Impact of statistical uncertainties on the composition of the outer crust of a neutron star
A. Pastore, D. Neill, H. Powell, K. Medler, C. Barton

TL;DR
This paper analyzes the uncertainties in nuclear mass models and their effect on predicting the outer crust composition of neutron stars, combining Monte Carlo error analysis with neural network corrections.
Contribution
It introduces a comprehensive error analysis using Monte Carlo methods and neural networks to improve predictions of neutron star crust composition.
Findings
Error bars on binding energies are more realistic after correlation analysis.
Neural network correction reduces model RMS error by approximately 40%.

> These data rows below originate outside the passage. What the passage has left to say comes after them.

MCM complex

Organism: Homo sapiens

Subunits
DNA replication licensing factor MCM2 (MCM2, UniProt P49736), EC 3.6.4.12. Acts as component of the MCM2-7 complex (MCM complex) which is the putative replicative helicase essential for 'once per cell cycle' DNA replication initiation and elongation in eukaryotic cells. The active ATPase sites in the MCM2-7 ring are formed through the interaction surfaces of two neighboring subunits such that a critical structure of a conserved arginine finger motif is provided in trans relative to the ATP-binding site of the Walker A box of the adjacent subunit. The six ATPase active sites, however, are likely to contribute differentially to the complex helicase activity. Required for the entry in S phase and for cell division.
DNA replication licensing factor MCM3 (MCM3, UniProt P25205), EC 3.6.4.12. Acts as component of the MCM2-7 complex (MCM complex) which is the putative replicative helicase essential for 'once per cell cycle' DNA replication initiation and elongation in eukaryotic cells. The active ATPase sites in the MCM2-7 ring are formed through the interaction surfaces of two neighboring subunits such that a critical structure of a conserved arginine finger motif is provided in trans relative to the ATP-binding site of the Walker A box of the adjacent subunit. The six ATPase active sites, however, are likely to contribute differentially to the complex helicase activity. Required for DNA replication and cell proliferation.
DNA replication licensing factor MCM4 (MCM4, UniProt P33991), EC 3.6.4.12. Acts as component of the MCM2-7 complex (MCM complex) which is the putative replicative helicase essential for 'once per cell cycle' DNA replication initiation and elongation in eukaryotic cells. The active ATPase sites in the MCM2-7 ring are formed through the interaction surfaces of two neighboring subunits such that a critical structure of a conserved arginine finger motif is provided in trans relative to the ATP-binding site of the Walker A box of the adjacent subunit. The six ATPase active sites, however, are likely to contribute differentially to the complex helicase activity.
DNA replication licensing factor MCM5 (MCM5, UniProt P33992), EC 3.6.4.12. Acts as component of the MCM2-7 complex (MCM complex) which is the putative replicative helicase essential for 'once per cell cycle' DNA replication initiation and elongation in eukaryotic cells. The active ATPase sites in the MCM2-7 ring are formed through the interaction surfaces of two neighboring subunits such that a critical structure of a conserved arginine finger motif is provided in trans relative to the ATP-binding site of the Walker A box of the adjacent subunit. The six ATPase active sites, however, are likely to contribute differentially to the complex helicase activity (By similarity). Interacts with MCMBP.
DNA replication licensing factor MCM6 (MCM6, UniProt Q14566), EC 3.6.4.12. Acts as component of the MCM2-7 complex (MCM complex) which is the putative replicative helicase essential for 'once per cell cycle' DNA replication initiation and elongation in eukaryotic cells. The active ATPase sites in the MCM2-7 ring are formed through the interaction surfaces of two neighboring subunits such that a critical structure of a conserved arginine finger motif is provided in trans relative to the ATP-binding site of the Walker A box of the adjacent subunit. The six ATPase active sites, however, are likely to contribute differentially to the complex helicase activity.
DNA replication licensing factor MCM7 (MCM7, UniProt P33993), EC 3.6.4.12. Acts as component of the MCM2-7 complex (MCM complex) which is the putative replicative helicase essential for 'once per cell cycle' DNA replication initiation and elongation in eukaryotic cells. The active ATPase sites in the MCM2-7 ring are formed through the interaction surfaces of two neighboring subunits such that a critical structure of a conserved arginine finger motif is provided in trans relative to the ATP-binding site of the Walker A box of the adjacent subunit. The six ATPase active sites, however, are likely to contribute differentially to the complex helicase activity. Required for S-phase checkpoint activation upon UV-induced damage.
Calcitriol (made or released through CYP27B1)
Organism: Homo sapiens

Receptors in cell-cell communication lists:
1. VDR (Vitamin D3 receptor): listed by CellChatDB v2, CellPhoneDB v5; Calcitriol signalling; non-protein signaling; Signaling by Steroids; ligand-receptor
MIBiG BGC0000657: 2-methylisoborneol

Organism: Pseudanabaena sp. dqh15 (NCBI taxon 1002505)
Biosynthetic class: terpene, Monoterpene (synthases mic)
Locus: HQ830028.1. Evidence linking the locus to the compound: Gene expression correlated with compound production
Annotation: completeness complete, quality questionable.

Compounds
- 2-methylisoborneol: C15H16BrN3O4S, 413.0045 Da; SMILES COC(=O)[C@@H]1C[C@@H](CN1CN2C(=S)OC(=N2)C3=CC(=CC=C3)Br)O; bioactivity: odorous metabolite, flavor; database ids pubchem:9237955

Genes, in cluster order
- cnbA (AEK21531.1): cyclic nucleotide-binding protein
- mtf (AEK21532.1): SAM-dependent methyltransferase. predicted role: biosynthetic, additional
- mic (AEK21533.1): monoterpene cyclase. predicted role: biosynthetic; domains Terpene_synth_C
- cnbB (AEK21534.1): cyclic nucleotide-binding protein

References: PMID 21490938
Model for changes in epidermal cell  differentiation in response to P and Fe stress
Different Pathways Are Involved in Phosphate and Iron  Stress-Induced Alterations of Root Epidermal Cell  Development. Wolfgang Schmidt, et al. Plant Physiol. 2001 Apr;125(4):2078-2084. PMC88863, F2

Model for changes in epidermal cell differentiation in response to P and Fe stress. Fe and P deficiency can cause the formation of extra root hairs. Under Fe-deficient conditions, root hair initiation is dependent on the ethylene signaling cascade. A possible auxin response pathway including AUX1 and/or AXR1 may represent a further pathway in which ethylene acts. Initiation of root hairs is inhibited in mutants defective in ethylene signaling and in those harboring defects in AUX1, AXR1, and AXR2, and by substances that interfere either with ethylene synthesis or perception. Root hair initiation induced by P deficiency is not affected in the respective mutants and application of hormone antagonists implying that these responses are controlled by an ethylene-independent pathway. This pathway may be defined by transcription factors that can induce expression of ethylene-response genes. Primary ethylene responsive genes like ERF1 are assumed to be part of the ethylene-dependent pathway. Adapted from figures in and .

Possible Homo sapiens genes, matched automatically to the figure's text: APTX, ETF1, MECR, STS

Uncertainty propagation impacts the predicted equation of state for neutron star crusts.
Abstract
By means of Monte Carlo methods, we perform a full error analysis on the Duflo-Zucker mass model. In particular, we study the presence of correlations in the residuals to obtain a more realistic estimate of the error bars on the predicted binding energies. To further reduce the discrepancies between model prediction and experimental data we also apply a Multilayer Perceptron Neural Network. We show that the root mean square of the model further reduces of roughly 40\%. We then use the resulting models to predict the composition of the outer crust of a non accreting neutron star. We provide a first estimate of the impact of error propagation on the resulting equation of state of the system.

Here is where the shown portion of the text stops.